# Business Case Model

This model helps estimate whether an AI adoption program is worth expanding. It is educational and not a financial claim.

## Framing

The primary investment is not the AI tool itself. It is the program effort required to turn available tools into reliable, governed, and measurable team practices.

## Proof Phase Cost Categories

| Cost category | Example estimate approach |
|---|---|
| Program lead time | Percentage of one staff member's quarter |
| Participant time | Cohort size multiplied by training and pilot time |
| Reviewer time | Local legal, privacy, security, compliance, or platform review as needed |
| Measurement time | Baseline capture, weekly reporting, and final summary |
| Tooling | Existing enterprise tools where available; no assumption of new procurement |

## Benefit Categories

### Productivity

Measure time saved in repetitive drafting or synthesis tasks.

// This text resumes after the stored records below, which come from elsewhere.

Up-regulated or higher (1490):
NALF2, PTPN6, B4GALT6, PCDH1, MLF1, PDZD8, GRIK3, TCTN2, NEK11, FOXO3, MARCHF3, LRRC8B, EEIG1, ROBO1, DSPP, SLC35E3, BHLHE41, JAML, UNC13A, MPP7, GABBR2, PRKCG, MAN1A1, TPCN1, WWP1,
LYSMD4, CADM4, TMEM185B, TOX3, AMN1, DIP2B, ICA1, PCDHA12, RIMBP2, CHST11, GALNT12, ADNP2, RRAGC, TPD52L1, SYT2, HECA, TBC1D12, CPEB4, OGDHL, H2BC5, CCDC121, CPVL, F11R, ALDH3B2, TRIL,
BAHD1, CT45A1, FUOM, KLHL14, TPSD1, EID2, FKBP1B, ARHGEF26, IDS, TYW5, TAOK3, GAREM1, PITRM1, MCTP1, TCN2, SLFN13, ALKAL1, RSPO2, USP54, CARS1, RALGAPA2, SLURP2, DUSP12, HOXA1, CECR2,
KIAA1671, POLR1E, GRIK5, PHF3, PPFIBP2, MRTFB, STOX2, YBX2, FAM110C, GALC, PARP16, ZBTB10, GAB2, KHK, ATP1B2, MOGAT3, TMEM25, AIF1L, MOSPD1, DDAH1, REEP1, MAPK15, SYP, EFR3B, ELOA,
CGAS, DISP2, INSM1, MAL2, RETREG1, DGAT2, UCP1, FARP2, SPRED2, USH1C, GRB7, GRID2, ICAM1, CACNG7, CPNE4, TMEM179, LMLN, PALD1, TIMM50, SEMA4G, FRRS1L, PIP4K2C, TARS3, SLC30A2, PPM1E,
GLTP, CNNM4, ADGRL2, HAP1, GRB10, CACNA2D1, ZNF780A, HAND1, RMC1, LMCD1, S100A4, NKD1, TM7SF2, OPHN1, MYO5B, NCCRP1, TMEM41A, GALNT6, ADCYAP1R1, PHYHIPL, ANKRD1, CITED2, ZNF229, RGS9BP, CDON,
SEPTIN3, SOWAHC, RTN3, SELENOV, LIN28B, SLC6A17, GPRC5A, CPEB3, ANKRD33, SLC6A3, PKP2, SLC9A7, GNAZ, KRT18, PGAP1, ARMCX5-GPRASP2, MTHFR, MUC16, APBB1, DAGLB, B3GALNT2, PDGFB, OPRK1, FBL, HSPA12A,
MPZL3, CYSTM1, TRPV2, AGTPBP1, TTC39A, NGEF, SGTB, HID1, PRKAA2, NMRK2, SMAP2, MUCL3, CS, GUCY1B1, FOXJ1, SERPINB9, SREBF1, SLC35D4, PRG2, FAM81A, GALP, ERBB3, EFEMP1, PPM1L, VPS18,
TMT1B, ATP1A3, LRRC49, SASH1, TFDP2, ZDHHC11B, RAB6B, ANKRD6, PPM1H, CPLANE2, PPFIBP1, VSIR, RABGAP1L, GLCCI1, STXBP5, TLE3, CLCN5, OLFML2A, SLC19A3, SEMA4F, FLVCR2, WNT1, KCNA1, PLCE1, ULBP3,
SPDYE4, EID3, EIF4EBP2, LPCAT2, EOMES, SYBU, IL17RD, ULBP2, NSDHL, CASTOR2, MYEF2, PPIL6, MAPK13, PPP2R2C, INTS6L, SLC7A3, CGREF1, PCDHAC2, ADRB1, NPFFR2, THSD4, MAP7, GALNT3, RBP4, BMP6,
ZNF184, COCH, DICER1, PARG, GATA4, CFAP20DC, HAPLN3, NCOA3, KIF5C, PRDM13, KCNC3, ADAM11, MDFI, RXFP2, GALNT10, MAP4K1, CCDC172, SPAG9, SERPINB1, CACNG5, NID1, ZNF761, MYO5A, SBNO1, TMCC3,
SLC17A7, TTC7B, MMP16, SYCP2, OSBPL6, RASL12, SESN3, C19orf33, ASPNAT, SLC48A1, SEMA3F, CALCB, SUSD4, TMEM132E, JAM3, SFMBT2, MARS2, GRHL1, SPTLC2, TBXT, KRT71, OTOP3, KBTBD8, KIAA0040, TSPYL2,
MUC5B, GFI1, SCNN1B, AP1S3, GPR65, NFIA, RASGRP2, BARX2, CEP104, THBS3, SFRP5, VASH1, DNER, FAM120B, DOC2B, PDE2A, DHRS2, SBF2, ATP2A2, HOMER2, ZFP36, ECH1, SETD3, SLC45A1, SLCO4C1,
PCSK9, BRI3BP, EIF3K, SLC45A4, CHCHD7, STK26, ST8SIA4, LAMP3, PCDHAC1, MED29, PDE10A, MMP11, OR4D1, KLHL26, TOR1AIP2, SVIL, ZNF268, ZNF879, GPRASP1, PCDH10, GSTM4, ST3GAL5, ZNF518A, PLEKHG1, EPB41L5,
CLDN1, PKP4, POLR2D, ABAT, ENPP5, CD59, EPHA8, RHEBL1, SLC2A4, ERVMER34-1, SALL2, WDR17, BCL7A, PREX1, SPRY4, FAM135A, ZCCHC7, KLF11, AIFM1, FSIP1, ATP4A, SEMA4D, HAS3, LIPH, CRABP2,
RNFT2, AQR, CHRNA3, SLC6A20, PODXL, SH2D7, GNE, OVOL2, UNC5C, EFNB3, ACADSB, HABP4, NES, ZNF280A, DNM1, ZNF214, RAB4A, GOLGA7B, THEMIS2, PKIB, CDIN1, RAP1GAP2, VCL, COL15A1, DNAJC6,
CD72, DDX24, TXNL4A, NKAP, CEMIP2, DKK1, ZNF595, OCRL, FAM171B, TTYH2, FOXO4, OSBPL10, CRHBP, KLF14, CYTH3, KCNK5, CHRFAM7A, KLHDC9, MPPE1, PLA2G12A, PPP3CB, RNF157, DLST, KCNJ12, PLBD1,
PRKG2, PSMC4, CHRNB1, RHOQ, DGCR6L, SLC25A21, IL3RA, ZNF695, ARHGEF28, TBX18, ARHGEF3, BTBD9, HDAC1, STX7, PLEKHA7, SOX17, TMEM45B, FBXO10, RND1, CCL5, GLDC, ACSL6, MYPN, CABP7, ZNF641,
RSU1, WDCP, DPPA2, TMEM98, RNF10, PAF1, CD8A, NRXN2, CHEK2, ZNF185, VANGL2, TTLL7, BMP8B, SYTL3, NOMO3, MFGE8, TLCD1, ERO1B, C1QL3, KLHL4, PPP1R1B, UGT8, MUC3B, SAMD5, MTARC1,
BTRC, SMYD1, LAMP5, UNC93A, RAB3IP, ABCB9, TNFSF9, HPCAL4, TUFT1, C6orf89, NAB1, SLC16A10, FAM169A, DNAAF11, NRIP3, RAB3B, REPS1, APOOL, KCNV1, SOX21, CRYBG2, RINL, BEX2, FEZF1, PABIR3,
TUBB2B, DLL4, NDUFV3, MAOA, BTNL9, ENPP1, TSPAN13, RND2, TSPAN33, ROPN1L, ERRFI1, PIK3R3, GPHN, FAM117A, NYAP1, LZTS1, PCDHB16, CASZ1, RNF144A, ADRB2, RIMS3, MAP7D2, ASRGL1, DEPDC7, SHTN1,
THSD7B, SORL1, JAG1, ZDHHC9, TRIM6-TRIM34, KCNG3, OLFM3, RIPK2, MGAT4A, CHRM4, NIPSNAP1, AGO1, MINPP1, WIPF2, PLEKHA1, ALPG, SCN9A, FGFBP2, SNAP91, STAC2, WDR26, AFDN, CBL, TENT5C, PRXL2A,
IL18, PTGER3, INPP4A, PAIP2B, GPR157, KIF3B, TSPAN1, EPCAM, DTNB, VPS39, OR10AC1, ONECUT3, EPHB4, MTMR9, TP53INP2, FGD4, INSR, PGM2L1, RETNLB, PAQR5, HES2, KLLN, ADPRH, NXPH3, CNN1,
ZFYVE1, CCND2, MEIS2, CNKSR3, RASD1, CACNA1G, DDAH2, FICD, ABCG1, TMEM260, SEMA6C, TSPAN18, ZSWIM5, STX3, IRGM, GDE1, MMEL1, DGKE, HOXB9, ZBTB9, OTULINL, EMB, PLS1, ERG28, TDRD5,
NMRK1, PRAME, TTL, RBFA, NKAIN1, HSPA4L, PPARG, PXYLP1, NINJ2, MAP2K1, LOC102724023, ZNF324, PHKA1, XKR8, RAET1G, HPSE, MYORG, BAIAP2L1, ITGA2, CYP1A1, USP9X, RPS16, CYTH1, ALS2, CENPVL3,
C1orf115, RCOR1, FAM241A, KRT38, B3GALNT1, ADGRB3, MTSS1, ARHGEF5, SLC25A4, REM1, ATP7B, MAP3K9, MYT1, ATP2B4, SIRT2, MAPT, TPBGL, GGACT, PPP1R1A, GREM2, REPS2, RUNX1T1, CDPF1, CACHD1, SUN1,
EHD4, FBLN5, ARHGEF12, MICA, GFPT2, IFFO2, MID2, FHIP1B, KCNK3, DNAJB1, MANSC1, GBA2, NANOS1, LRRC43, SYT17, ELAPOR2, RFPL4A, GPC4, GNG4, ARHGAP44, PLCH1, ATP6V0A1, N4BP3, GLYAT, GOLM1,
RIMKLA, SWAP70, PRKCZ, BMS1, ANXA3, DDX43, PAGE4, KIRREL2, UBE2D4, ULK4, SLC24A1, TSPYL1, POU3F2, PITHD1, SMIM24, APBA1, GJB6, FAM241B, TMEM86A, SLC9A2, CTR9, ENDOD1, MAPK8, ATF7IP2, ATCAY,
CTSV, TGFA, XKRX, AKAP12, ABTB2, CHRNA2, CYFIP2, MCF2, PCDH20, HADHA, TRIM59, ATP9B, TSPYL5, MARCHF2, RNF128, STK31, PPME1, CEP15, SLC17A5, DIPK1C, HTR1D, PCDHB6, HYLS1, KCNK13, FZD4,
MS4A15, WIPF3, ENTREP2, PDPK1, SLC22A23, TMEM170B, ANKS6, TMEM145, IL10RA, ERMP1, FBXL15, ISL1, RGS7BP, FGD6, HOXA5, NLRP14, PPP1R16B, CNGA3, CNNM1, ABCB1, SLC12A6, F8A1, GAREM2, KIAA1958, ACVR1B,
TAGLN3, ITGA6, KIAA0319, RNF182, SLC10A4, SLC30A1, SNAI1, CARMIL1, SYT12, PDE3B, SYNM, STIMATE, COX7B2, EPB41L4B, IER3, UBE4A, CTSC, SKAP2, MALL, AGFG2, ZP3, CXCR4, SLC30A3, FRMPD1, ENAM,
MSRB3, HYKK, ATP6V1C2, RORA, TMEM92, MERTK, FUT4, MB, CHST2, CEP83, CA8, EML4, SUOX, CLMN, IL17RB, CYP2J2, SCAMP5, TPPP, PARD3, MSL3B, FYN, SMIM10L2B, KDM6A, RAPGEF5, HOXB4,
CNNM2, TDRKH, CUX2, PM20D1, CTNND2, RNF38, SGPP1, ANOS1, DNAI3, TEX9, FAM124A, PCDH9, EZR, SYTL1, NUAK1, DIRAS1, EFL1, PAX9, GM2A, GPR158, PPL, RRAGD, ETFBKMT, CDKL5, DIO3,
PIM2, PCDHA4, GDPGP1, AREL1, EPHA7, MFSD6, LONRF2, SMAP1, CDKN2C, ZNF607, NUP62CL, MLEC, WBP1L, CFAP91, FGFR2, KDM1B, ALDH4A1, PPM1G, SSTR1, WASF3, KCNB1, RASSF8, SLAIN1, FMNL2, ZC4H2,
SLC6A7, WDR87, ADIRF, GPR155, WNT8B, USP2, RLN2, NFE2L3, EML6, SOX9, GNPTAB, CXCL1, OGA, SECISBP2L, TBC1D1, ULK2, PAPLN, ZFAND4, CCNYL1, TFB1M, JPT1, PTPRH, NOP9, SH3BGRL2, MAPK4,
LACTB2, SLC27A2, SERPINE1, DACT2, ARMC3, RECK, RGMA, BAIAP3, PABIR2, DNM1L, FZD5, EFNA5, JADE3, PGCKA1, SMIM32, PIK3CB, NAP1L3, PARM1, SLK, SLC38A1, NCAN, TC2N, TMEM26, EID2B, ACVR1C,
ARSH, SLC12A2, PAX5, CCDC87, SCPEP1, ARMH4, GPR63, LMX1B, PPP1R1C, ZNF568, SHD, PABPC4, ENTPD3, PPP4R3C, AOX1, VAX1, P2RY1, FXYD6-FXYD2, FIGNL1, BIRC7, ANO5, SYT7, FAM174B, GRHL3, TMC4,
EGFL7, TNFRSF11A, SFRP1, TSTD1, ZNF365, STK4, UNC13B, FNBP1, MATCAP2, TDRD6, GRB2, STIM1, BANK1, SDR16C5, C8orf88, VPS8, LRRC1, GABRB1, EFNB2, ZKSCAN2, ZNF211, WNT2B, ATP6AP1, MYADM, WNT3A,
EXO5, TIGD3, DSG2, SLC6A15, SLC36A1, POLR2H, GMCL1, GDA, UCP2, LFNG, LTA4H, NRBF2, CCDC125, LGI3, KDELR2, SGPL1, RASGRF2, APLP2, BUB1B-PAK6, CCDC8, NCOA1, SLFN12L, PBXIP1, RGPD1, OCLN,
GHR, TFAP2B, CCDC126, GCH1, DISP3, PDK4, FAR2, SH3GL2, TRNP1, THEM4, GJB3, RTL5, MAP9, RNF103, TMTC2, MST1R, TAFA4, CYP1B1, PIK3AP1, TMEM63C, EPHB1, MC4R, ADGRG6, PRKCSH, ABCA3,
EBF3, FOXI3, CATSPERG, LPCAT3, CCDC160, CD80, HOXB13, ALOX5, TNFRSF21, NRARP, SLC5A7, LAMC2, RASGEF1A, ADIPOR2, CRIP3, MSX2, SORT1, SLC38A3, SH3PXD2B, NRCAM, CDCP1, SLITRK2, MAGEL2, LRRIQ1, B4GALNT2,
KDM5B, TFF3, LDLRAD3, SLC67A2, FLT1, CLDN11, CALCOCO1, KCNJ8, BLTP3A, DENND2C, RMND5A, ZNF518B, JAK1, GPR50, KHDRBS3, SENP2, H1-0, KRTAP2-3, NUP98, DNAJC1, NCEH1, ZDHHC19, ANKRD42, MAN1C1, MLLT3,
GGA2, GABRQ, SLC8B1, LIPG, CACUL1, PKP1, ATOSB, CHRNA5, TPD52, ARL4C, CBLN2, IGF1R, TCTN3, DYNLL2, RAB11FIP1, CRABP1, STN1, SLC52A3, PDLIM1, PLEKHB1, BGN, THNSL2, CNGA4, NPTN, PTGER4,
GRK5, INA, KIAA1328, NFATC2, ATG4A, COL8A2, EIF2AK1, CRIM1, FAM53C, BMP5, NHERF1, GH1, SLC4A8, STX11, MYO1B, MAML3, VAMP8, PLAG1, PRKAR2A, RAB40B, SLC60A1, ACD, RALGAPA1, SYPL2, CA4,
NMNAT2, FRMD5, SCGB2A1, CLCNKA, FAF1, BCORL1, NEU3, PID1, CCSER2, OTX2, LGMN, BCL2L11, CRHR1, WLS, VEPH1, EPHX2, CCDC85A, IRAK3, LRRTM3, TESMIN, ZBTB5, HTATSF1, LRRC20, SLC29A1, ZFYVE21,
RDH13, AMIGO1, TGOLN2, ATP8A1, PFKFB2, ASAP3, CGN, TFCP2L1, NFATC1, EPB41L2, RSPO1, DBNDD1, TEX2, RSPO4, TMEM131L, GALM, GPIHBP1, GATA2, OR2C1, CCDC92, WDPCP, PPIP5K1, COXFA4L3, LCK, CHORDC1,
ZNF540, ZNF780B, CPM, DYRK1B, SLC7A8, ABLIM2, PDZRN4, ARFGEF3, CASK, SNCA, QNG1, FOXE1, BBS5, UVSSA, B3GNT7, ABLIM1, CYP2R1, SORBS1, THSD1, TRIM36, TES, ADAP2, RAX, ACO1, FBXO47,
SYT4, ALDH1L2, GSTO2, OSBP2, KCNS2, KRT39, AAMDC, MYO5C, SLC17A9, ZNF860, NSG1, USP53, IFNL3, MAJIN, ZC2HC1C, MICB, CXADR, DOCK4, EFHD1, USP26, EEPD1, HOXC12, AFF2, AGMO, TSPAN9,
MARVELD2, ART5, LYNX1, MMD2, PADI2, NAP1L2, SLC41A2, HIF1AN, FAM76A, RHBDD1, CCDC191, TMEM127, LRBA, RELL1, SLC8A2, DRD1, TTBK2, TGM2, NPY1R, TSPAN15, ZNF75D, TBC1D30, GDI1, B3GAT1, EPHB3,
ZRANB1, RAB3D, WIF1, WDR19, METAP2, STXBP1, ATP1B1, ARHGAP26, CCSER1, ZNF134, CDYL2, GABRB2, MLNR, ASB2, RIIAD1, NTRK2, GALNT11, KIF3C, PGAP2, INSRR, PMEL, TTYH1, CCN2, STMN2, PARD6G,
MAP10, STRBP, SLC25A44, MYO1D, TACR3, GCA, SLC37A4, OTOP2, FBXO27, GPR137B, MORC4, CDKN2D, PLTP, ZNF664, PPFIA1, KIF20B, HLA-DQB2, UBE2E2, SPICE1, SPRING1, GOLT1A, DAAM1, NME5, CHMP4C, NR6A1,
SLC6A8, ERICH3, SKIDA1, CERS6, STARD8, RSPH4A, SPIRE1, SEMA6A, ZNF546, SEC23IP, POPDC1, CD83, ARHGEF6, SYT1, DHCR7, TCEAL5, VWA5A, PLD6, MYO7A, TNKS2, NAP1L5, LTBP1, INHBB, SEMA3E, HCN4,
ISG20, RGCC, UBASH3B, SPATA31H1, GLB1L2, ZNF525, ALDH1A3, SEMA3G, TENT5B, FNBP1L, NPAT, NANOS2, PTH2, AGPAT4, CLDN4, MICU1, BBS9, RHPN2, F2RL1, MARCHF8, CYP4F22, LRRC71, AKT2, TINCR, FLT3,
CRYZL2P-SEC16B, PON3, LMTK2, INPP5F, MXI1, ZDHHC14, JMY, ARHGAP29, SCG2, CCDC6, INPP5A, CHKA, ENTPD2, ARHGAP27, KCNH3, TPRG1L, AGMAT, MAOB, KIF1B, RNF212B, SUFU, EPOP, CHUK, SLC37A3, SERPINI1,
TTC28, SUPT5H, GPRIN2, EIF4G2, SLFN12, PRSS3, VGLL3, CLXN, NKRF, PRPH2, DHRS1, ASCC1, HEATR5A, PLCXD2, PLEKHG2, DMAP1, RBM11, TMEM200A, OVOL1, DNAAF4, MCMDC2, MAG, NCF4, STARD5, RHOU,
SPPL3, FAM120AOS, NCMAP, BCL11A, TMC7, RHPN1, ADGRV1, NR2E1, CKMT1A, SFTPA2, CLVS2, WASF1, FAM234B, MAPRE2, ZNF536, ZNF585B, TPSG1, CLCN4, PLCG2, NOPCHAP1, NT5E, HEYL, VCAN, RNF180, PPFIA2,
NOL4, ZDHHC23, COBL, RETSAT, SOX14, NOMO1, AGR2, TRIM15, PEG10, ZNF774, PLIN4, KDF1, NOMO2, DNAJA4, RPS6KA2, TACC2, RIMS4, TRPS1, C5orf63, FAAH2, COL4A5, CAPN5, PI4K2A, CD164L2, CAMK2G,
MYO6, ITPR1, PRR13, DUSP6, TTR, NCAPG, TMEM74, DNAJC14, LCOR, NEBL, TP53TG3F, AQP3, MPV17L, VTI1A, NPY2R, OXGR1, NPPC, SEMA5B, MYO3A, AACS, GGCX, OAZ2, ETV5, TMED8, WNT9A,
DGKK, FAM110B, ANGEL1, MAPRE3, SEPTIN6, SLC40A1, ACTL6B, MFSD6L, ZNF778, PRSS21, GDF11, NR5A1, WDR44, CES1, POLR3A, SLC2A13, KIDINS220, RAB39A, CXCL6, CALCOCO2, PCDH7, SULT4A1, ZCCHC12, FNDC1, CRY1,
CADM2, C7orf57, SCN8A, AKIRIN1, P4HA3, NACAD, SAMD4B, NUP210, SESN1, PLP1, PLA2G7, TMCC2, EPB41, CEP126, FAM220A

Use conservative baselines and require human review.

### Quality

Measure completeness, consistency, missing information, and rework.

### Learning

Measure confidence, appropriate use, verification behavior, and ability to identify uncertain data scenarios.

### Risk Awareness

Measure whether participants can recognize when a workflow needs local review before AI use.

## Example Return Model

For each workflow:

1. Estimate current average time.
2. Measure AI-assisted average time after review.
3. Calculate time saved per instance.
4. Multiply by realistic volume.
5. Discount for review, training, and maintenance effort.

This framework should produce a directional case for further evaluation, not a guarantee of return.

## Expansion Decision

A proof phase is useful if it creates enough evidence to answer:

- Which workflows are good candidates?
- Which workflows are not appropriate?
- What review steps are required?
- What training gaps remain?
- What support model would expansion require?